**WHAT TO DO:** In the listing below, find each line containing "Mangrovibacter" and report it.

**PROVIDED DATA:**
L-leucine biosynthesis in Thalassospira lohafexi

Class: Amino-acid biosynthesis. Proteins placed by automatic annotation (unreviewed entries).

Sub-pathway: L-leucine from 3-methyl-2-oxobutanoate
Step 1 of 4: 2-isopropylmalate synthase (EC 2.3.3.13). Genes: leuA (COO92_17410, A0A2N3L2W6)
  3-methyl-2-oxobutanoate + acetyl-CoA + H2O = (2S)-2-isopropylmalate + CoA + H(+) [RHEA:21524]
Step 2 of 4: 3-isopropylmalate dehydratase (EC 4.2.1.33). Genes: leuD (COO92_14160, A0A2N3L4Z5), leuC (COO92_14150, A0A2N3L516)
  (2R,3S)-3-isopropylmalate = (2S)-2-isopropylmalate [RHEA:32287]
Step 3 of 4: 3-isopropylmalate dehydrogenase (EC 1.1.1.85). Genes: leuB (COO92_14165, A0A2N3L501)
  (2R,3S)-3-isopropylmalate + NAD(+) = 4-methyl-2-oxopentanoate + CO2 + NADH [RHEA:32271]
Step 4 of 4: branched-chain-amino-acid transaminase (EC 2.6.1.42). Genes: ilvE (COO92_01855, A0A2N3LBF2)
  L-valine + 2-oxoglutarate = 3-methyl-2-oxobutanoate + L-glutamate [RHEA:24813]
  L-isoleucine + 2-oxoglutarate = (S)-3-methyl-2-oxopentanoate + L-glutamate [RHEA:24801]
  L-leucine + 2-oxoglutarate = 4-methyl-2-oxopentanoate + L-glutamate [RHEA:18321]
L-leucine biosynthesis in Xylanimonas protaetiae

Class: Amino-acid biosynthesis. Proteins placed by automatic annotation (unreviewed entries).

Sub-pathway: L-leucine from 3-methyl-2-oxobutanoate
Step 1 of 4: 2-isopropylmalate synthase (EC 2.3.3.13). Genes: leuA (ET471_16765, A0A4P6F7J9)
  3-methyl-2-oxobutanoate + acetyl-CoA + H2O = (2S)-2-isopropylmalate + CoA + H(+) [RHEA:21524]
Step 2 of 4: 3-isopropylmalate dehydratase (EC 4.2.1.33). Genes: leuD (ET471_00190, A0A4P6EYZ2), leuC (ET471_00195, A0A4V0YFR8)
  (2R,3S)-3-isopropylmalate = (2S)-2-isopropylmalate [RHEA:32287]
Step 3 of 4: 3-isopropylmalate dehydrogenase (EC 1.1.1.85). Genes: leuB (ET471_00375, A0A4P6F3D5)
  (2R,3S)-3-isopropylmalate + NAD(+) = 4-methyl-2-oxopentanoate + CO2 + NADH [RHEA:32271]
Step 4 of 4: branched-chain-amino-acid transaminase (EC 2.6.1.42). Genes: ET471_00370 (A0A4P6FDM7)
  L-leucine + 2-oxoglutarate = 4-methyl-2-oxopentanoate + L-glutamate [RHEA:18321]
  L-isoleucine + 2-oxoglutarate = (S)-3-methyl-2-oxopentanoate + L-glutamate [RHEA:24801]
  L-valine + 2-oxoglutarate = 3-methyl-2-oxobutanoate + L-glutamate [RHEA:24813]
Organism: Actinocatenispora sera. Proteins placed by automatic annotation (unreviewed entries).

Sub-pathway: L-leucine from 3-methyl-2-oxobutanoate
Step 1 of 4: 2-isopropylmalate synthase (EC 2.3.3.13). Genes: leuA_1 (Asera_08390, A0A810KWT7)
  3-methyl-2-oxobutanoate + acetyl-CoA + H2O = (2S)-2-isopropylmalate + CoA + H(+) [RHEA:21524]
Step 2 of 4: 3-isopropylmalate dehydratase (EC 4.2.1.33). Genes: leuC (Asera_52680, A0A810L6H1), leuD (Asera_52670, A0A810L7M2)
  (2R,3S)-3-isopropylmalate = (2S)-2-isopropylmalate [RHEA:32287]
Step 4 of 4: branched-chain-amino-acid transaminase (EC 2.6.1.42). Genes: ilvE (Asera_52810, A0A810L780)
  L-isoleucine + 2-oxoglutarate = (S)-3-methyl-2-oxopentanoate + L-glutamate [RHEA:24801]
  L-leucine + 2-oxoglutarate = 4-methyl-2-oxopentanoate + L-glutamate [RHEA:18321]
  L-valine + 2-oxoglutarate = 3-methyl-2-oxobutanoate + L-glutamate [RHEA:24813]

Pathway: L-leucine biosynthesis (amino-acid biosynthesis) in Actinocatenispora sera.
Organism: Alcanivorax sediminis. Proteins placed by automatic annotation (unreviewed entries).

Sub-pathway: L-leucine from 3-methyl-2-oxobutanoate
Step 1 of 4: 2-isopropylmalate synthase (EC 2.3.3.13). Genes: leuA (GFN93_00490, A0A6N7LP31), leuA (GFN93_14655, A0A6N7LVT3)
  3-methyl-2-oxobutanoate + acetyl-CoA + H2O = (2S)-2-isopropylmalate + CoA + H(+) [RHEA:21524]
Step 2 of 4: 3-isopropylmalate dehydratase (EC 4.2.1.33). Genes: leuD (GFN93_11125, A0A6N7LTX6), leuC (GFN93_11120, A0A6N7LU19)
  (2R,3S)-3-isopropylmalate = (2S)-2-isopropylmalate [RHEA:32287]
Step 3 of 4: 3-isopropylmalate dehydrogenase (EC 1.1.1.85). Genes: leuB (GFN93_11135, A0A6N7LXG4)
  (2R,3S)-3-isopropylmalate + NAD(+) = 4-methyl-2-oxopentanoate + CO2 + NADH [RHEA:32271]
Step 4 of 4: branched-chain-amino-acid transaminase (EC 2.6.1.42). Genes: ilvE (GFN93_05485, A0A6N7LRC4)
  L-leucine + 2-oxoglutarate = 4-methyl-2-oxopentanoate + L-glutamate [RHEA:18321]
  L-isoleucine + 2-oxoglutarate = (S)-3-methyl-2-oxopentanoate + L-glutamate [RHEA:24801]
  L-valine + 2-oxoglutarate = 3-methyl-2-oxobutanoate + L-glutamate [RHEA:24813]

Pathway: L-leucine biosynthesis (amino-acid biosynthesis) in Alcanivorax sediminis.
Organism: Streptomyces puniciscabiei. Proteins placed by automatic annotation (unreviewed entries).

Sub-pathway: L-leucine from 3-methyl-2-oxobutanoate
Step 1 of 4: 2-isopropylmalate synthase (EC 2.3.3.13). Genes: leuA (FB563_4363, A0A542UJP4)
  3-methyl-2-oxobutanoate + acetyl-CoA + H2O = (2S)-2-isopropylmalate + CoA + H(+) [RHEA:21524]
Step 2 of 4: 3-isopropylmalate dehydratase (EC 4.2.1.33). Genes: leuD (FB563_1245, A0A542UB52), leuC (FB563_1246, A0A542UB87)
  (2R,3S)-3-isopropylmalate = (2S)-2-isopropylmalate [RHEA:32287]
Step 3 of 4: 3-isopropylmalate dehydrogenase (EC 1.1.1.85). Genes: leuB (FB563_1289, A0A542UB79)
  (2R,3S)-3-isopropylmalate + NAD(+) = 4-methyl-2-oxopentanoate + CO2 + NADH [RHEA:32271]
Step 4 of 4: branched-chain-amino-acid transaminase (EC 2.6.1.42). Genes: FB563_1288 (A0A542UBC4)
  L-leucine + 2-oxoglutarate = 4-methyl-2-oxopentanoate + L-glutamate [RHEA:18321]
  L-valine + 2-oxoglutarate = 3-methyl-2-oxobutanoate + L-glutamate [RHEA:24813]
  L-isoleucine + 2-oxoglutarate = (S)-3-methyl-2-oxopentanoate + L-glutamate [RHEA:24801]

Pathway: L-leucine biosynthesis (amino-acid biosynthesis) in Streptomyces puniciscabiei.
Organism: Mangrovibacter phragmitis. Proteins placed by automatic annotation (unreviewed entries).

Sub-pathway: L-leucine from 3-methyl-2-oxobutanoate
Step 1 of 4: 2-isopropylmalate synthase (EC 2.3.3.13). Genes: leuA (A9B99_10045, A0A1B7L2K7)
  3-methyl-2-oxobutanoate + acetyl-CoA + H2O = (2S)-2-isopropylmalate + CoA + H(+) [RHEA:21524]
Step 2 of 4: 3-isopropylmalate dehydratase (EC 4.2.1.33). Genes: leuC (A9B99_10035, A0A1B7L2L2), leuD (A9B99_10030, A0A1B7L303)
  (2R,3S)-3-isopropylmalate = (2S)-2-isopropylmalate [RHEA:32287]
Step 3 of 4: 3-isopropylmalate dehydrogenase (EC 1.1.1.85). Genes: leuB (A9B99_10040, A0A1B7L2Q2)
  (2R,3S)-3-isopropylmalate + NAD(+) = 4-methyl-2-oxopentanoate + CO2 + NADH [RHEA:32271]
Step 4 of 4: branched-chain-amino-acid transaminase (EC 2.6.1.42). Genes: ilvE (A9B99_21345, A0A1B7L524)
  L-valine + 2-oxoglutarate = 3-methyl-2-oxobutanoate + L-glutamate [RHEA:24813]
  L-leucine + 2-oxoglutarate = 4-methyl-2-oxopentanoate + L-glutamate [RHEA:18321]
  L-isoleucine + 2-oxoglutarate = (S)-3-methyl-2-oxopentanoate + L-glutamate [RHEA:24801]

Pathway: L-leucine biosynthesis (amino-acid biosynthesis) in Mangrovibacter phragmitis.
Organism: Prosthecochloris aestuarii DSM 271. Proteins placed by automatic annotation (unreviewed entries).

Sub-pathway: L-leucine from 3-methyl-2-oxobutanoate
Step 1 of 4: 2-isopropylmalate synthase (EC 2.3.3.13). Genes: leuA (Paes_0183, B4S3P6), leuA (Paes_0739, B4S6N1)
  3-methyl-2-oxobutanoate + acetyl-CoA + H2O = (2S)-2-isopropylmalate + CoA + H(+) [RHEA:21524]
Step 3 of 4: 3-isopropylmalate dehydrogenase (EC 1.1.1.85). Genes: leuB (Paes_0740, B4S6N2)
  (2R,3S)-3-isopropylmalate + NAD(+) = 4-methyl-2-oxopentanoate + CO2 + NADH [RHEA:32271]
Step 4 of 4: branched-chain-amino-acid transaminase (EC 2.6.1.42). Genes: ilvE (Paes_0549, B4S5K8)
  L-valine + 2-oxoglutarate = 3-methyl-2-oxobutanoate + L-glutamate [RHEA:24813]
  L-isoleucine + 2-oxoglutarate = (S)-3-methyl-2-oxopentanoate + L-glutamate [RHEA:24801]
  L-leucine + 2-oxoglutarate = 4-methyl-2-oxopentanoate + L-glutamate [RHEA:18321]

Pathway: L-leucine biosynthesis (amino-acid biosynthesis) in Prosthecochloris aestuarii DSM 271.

---

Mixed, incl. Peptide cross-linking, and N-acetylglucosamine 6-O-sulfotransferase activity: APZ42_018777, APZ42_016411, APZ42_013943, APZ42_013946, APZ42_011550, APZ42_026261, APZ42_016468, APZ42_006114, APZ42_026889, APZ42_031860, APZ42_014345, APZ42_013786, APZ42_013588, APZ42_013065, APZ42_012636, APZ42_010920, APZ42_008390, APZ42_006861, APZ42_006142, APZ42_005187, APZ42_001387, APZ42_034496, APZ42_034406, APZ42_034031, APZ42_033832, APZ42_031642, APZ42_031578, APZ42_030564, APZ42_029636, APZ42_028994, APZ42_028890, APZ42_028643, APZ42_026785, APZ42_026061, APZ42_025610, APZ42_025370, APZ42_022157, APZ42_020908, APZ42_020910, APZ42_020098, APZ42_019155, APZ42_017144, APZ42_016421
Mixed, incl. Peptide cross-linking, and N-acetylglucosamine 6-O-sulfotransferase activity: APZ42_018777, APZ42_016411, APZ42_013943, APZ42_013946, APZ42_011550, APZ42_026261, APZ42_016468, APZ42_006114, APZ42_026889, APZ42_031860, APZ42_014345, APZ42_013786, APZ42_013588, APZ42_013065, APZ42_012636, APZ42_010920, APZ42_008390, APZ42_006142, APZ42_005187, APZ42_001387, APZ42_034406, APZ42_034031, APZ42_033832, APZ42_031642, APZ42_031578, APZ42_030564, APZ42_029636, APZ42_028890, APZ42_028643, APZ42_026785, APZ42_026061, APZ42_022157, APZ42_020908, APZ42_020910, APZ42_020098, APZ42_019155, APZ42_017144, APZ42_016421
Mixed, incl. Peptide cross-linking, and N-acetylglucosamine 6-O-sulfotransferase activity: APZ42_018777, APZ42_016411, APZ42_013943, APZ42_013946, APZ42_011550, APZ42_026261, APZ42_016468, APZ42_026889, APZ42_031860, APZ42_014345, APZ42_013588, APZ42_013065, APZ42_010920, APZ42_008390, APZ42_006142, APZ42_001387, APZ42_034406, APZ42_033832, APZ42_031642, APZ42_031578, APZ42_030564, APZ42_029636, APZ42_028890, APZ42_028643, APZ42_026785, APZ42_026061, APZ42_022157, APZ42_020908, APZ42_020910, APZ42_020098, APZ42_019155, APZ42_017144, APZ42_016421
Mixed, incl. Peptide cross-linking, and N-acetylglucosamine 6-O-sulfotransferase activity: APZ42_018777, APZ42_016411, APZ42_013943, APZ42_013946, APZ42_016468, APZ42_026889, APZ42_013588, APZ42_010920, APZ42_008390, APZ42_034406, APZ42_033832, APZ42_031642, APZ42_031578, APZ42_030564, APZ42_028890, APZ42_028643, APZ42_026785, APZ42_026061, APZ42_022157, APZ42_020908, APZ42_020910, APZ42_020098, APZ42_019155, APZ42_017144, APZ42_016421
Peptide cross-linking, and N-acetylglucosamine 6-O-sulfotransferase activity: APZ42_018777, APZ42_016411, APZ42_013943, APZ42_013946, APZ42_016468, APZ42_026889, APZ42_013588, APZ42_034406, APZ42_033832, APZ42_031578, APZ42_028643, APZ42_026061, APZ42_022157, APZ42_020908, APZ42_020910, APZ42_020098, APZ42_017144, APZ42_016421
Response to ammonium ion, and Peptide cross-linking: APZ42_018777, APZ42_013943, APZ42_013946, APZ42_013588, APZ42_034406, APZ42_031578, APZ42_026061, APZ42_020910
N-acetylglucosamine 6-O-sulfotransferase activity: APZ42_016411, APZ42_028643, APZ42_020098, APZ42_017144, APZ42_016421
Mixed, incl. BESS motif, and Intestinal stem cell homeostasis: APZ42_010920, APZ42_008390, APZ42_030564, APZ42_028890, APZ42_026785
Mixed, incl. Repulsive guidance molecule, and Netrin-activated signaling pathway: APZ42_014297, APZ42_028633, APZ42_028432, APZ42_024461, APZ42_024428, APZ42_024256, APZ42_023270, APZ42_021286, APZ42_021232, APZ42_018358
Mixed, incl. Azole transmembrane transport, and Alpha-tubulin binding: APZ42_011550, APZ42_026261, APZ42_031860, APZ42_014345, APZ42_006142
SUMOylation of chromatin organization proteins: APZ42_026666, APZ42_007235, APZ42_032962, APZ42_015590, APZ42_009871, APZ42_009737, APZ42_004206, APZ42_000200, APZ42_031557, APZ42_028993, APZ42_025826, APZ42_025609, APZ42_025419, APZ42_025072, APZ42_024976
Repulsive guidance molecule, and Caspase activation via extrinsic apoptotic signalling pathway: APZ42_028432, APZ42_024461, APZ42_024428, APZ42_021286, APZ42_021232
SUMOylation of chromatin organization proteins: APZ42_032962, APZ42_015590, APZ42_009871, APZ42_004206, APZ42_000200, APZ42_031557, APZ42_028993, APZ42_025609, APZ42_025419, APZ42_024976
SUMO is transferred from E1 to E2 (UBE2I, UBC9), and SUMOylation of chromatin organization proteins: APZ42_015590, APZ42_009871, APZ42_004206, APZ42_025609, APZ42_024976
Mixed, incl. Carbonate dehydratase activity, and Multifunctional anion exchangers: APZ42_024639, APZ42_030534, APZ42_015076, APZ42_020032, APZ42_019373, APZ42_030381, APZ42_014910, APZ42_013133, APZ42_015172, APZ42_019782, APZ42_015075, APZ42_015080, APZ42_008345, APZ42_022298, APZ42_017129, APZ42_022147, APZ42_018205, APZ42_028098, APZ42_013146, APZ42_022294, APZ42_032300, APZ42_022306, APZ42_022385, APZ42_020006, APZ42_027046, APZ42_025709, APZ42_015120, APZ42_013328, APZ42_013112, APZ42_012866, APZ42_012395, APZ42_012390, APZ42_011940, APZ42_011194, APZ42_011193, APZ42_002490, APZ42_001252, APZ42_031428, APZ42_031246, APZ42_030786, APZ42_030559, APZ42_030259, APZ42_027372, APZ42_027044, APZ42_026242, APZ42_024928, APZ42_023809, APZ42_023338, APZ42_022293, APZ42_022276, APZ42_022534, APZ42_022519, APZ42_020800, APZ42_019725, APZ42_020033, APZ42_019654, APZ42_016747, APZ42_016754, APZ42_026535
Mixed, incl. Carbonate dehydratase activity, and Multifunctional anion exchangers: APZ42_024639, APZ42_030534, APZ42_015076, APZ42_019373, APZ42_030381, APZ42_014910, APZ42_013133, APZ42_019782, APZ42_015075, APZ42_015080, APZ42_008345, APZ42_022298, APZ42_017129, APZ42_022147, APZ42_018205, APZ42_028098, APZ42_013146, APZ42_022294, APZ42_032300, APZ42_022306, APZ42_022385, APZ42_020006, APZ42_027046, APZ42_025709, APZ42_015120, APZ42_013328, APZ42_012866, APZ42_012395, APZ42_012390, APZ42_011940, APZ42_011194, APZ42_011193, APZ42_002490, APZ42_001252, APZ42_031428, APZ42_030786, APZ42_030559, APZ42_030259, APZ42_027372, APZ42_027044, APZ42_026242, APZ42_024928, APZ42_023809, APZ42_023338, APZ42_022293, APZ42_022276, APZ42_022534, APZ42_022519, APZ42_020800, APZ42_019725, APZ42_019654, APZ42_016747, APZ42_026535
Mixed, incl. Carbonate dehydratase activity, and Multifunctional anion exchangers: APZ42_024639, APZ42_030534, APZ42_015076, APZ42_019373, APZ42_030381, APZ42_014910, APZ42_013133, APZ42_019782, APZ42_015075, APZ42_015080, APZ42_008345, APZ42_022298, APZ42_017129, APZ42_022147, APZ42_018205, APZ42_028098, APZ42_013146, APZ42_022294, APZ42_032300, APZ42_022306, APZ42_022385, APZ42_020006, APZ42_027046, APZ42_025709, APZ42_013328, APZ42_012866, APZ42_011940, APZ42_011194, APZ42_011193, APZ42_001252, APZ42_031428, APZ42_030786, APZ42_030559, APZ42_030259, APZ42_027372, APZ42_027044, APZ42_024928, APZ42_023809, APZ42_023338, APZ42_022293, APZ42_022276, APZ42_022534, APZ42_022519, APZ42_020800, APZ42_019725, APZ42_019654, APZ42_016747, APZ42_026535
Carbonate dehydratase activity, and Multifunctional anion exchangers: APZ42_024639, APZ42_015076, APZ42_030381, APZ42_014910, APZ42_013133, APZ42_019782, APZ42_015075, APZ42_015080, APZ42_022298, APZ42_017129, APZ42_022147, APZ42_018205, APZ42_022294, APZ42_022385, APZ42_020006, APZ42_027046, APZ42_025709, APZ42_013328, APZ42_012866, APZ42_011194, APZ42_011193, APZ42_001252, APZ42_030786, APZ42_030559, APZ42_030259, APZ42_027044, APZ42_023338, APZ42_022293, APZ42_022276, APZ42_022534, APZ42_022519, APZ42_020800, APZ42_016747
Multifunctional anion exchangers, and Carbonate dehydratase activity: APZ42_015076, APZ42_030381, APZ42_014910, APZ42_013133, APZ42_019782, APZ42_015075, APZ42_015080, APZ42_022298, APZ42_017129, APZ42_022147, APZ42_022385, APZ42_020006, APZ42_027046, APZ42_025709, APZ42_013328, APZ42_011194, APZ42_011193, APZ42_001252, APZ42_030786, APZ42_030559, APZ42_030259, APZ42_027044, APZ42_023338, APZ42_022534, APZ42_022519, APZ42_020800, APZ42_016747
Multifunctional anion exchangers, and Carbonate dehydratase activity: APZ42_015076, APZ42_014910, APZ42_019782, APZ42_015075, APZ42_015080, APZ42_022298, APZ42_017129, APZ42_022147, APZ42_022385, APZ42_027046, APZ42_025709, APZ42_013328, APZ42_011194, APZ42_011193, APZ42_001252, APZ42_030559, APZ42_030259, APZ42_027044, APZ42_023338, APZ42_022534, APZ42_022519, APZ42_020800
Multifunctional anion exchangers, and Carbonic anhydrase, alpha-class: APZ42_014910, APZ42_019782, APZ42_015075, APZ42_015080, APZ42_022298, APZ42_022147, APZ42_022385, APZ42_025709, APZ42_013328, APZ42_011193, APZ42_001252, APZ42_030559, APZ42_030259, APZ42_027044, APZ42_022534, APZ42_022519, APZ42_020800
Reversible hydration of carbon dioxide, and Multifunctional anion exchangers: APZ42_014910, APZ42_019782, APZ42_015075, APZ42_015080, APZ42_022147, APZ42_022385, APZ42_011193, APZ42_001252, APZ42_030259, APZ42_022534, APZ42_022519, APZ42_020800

**THE ANSWER:**
Organism: Mangrovibacter phragmitis. Proteins placed by automatic annotation (unreviewed entries).
Pathway: L-leucine biosynthesis (amino-acid biosynthesis) in Mangrovibacter phragmitis.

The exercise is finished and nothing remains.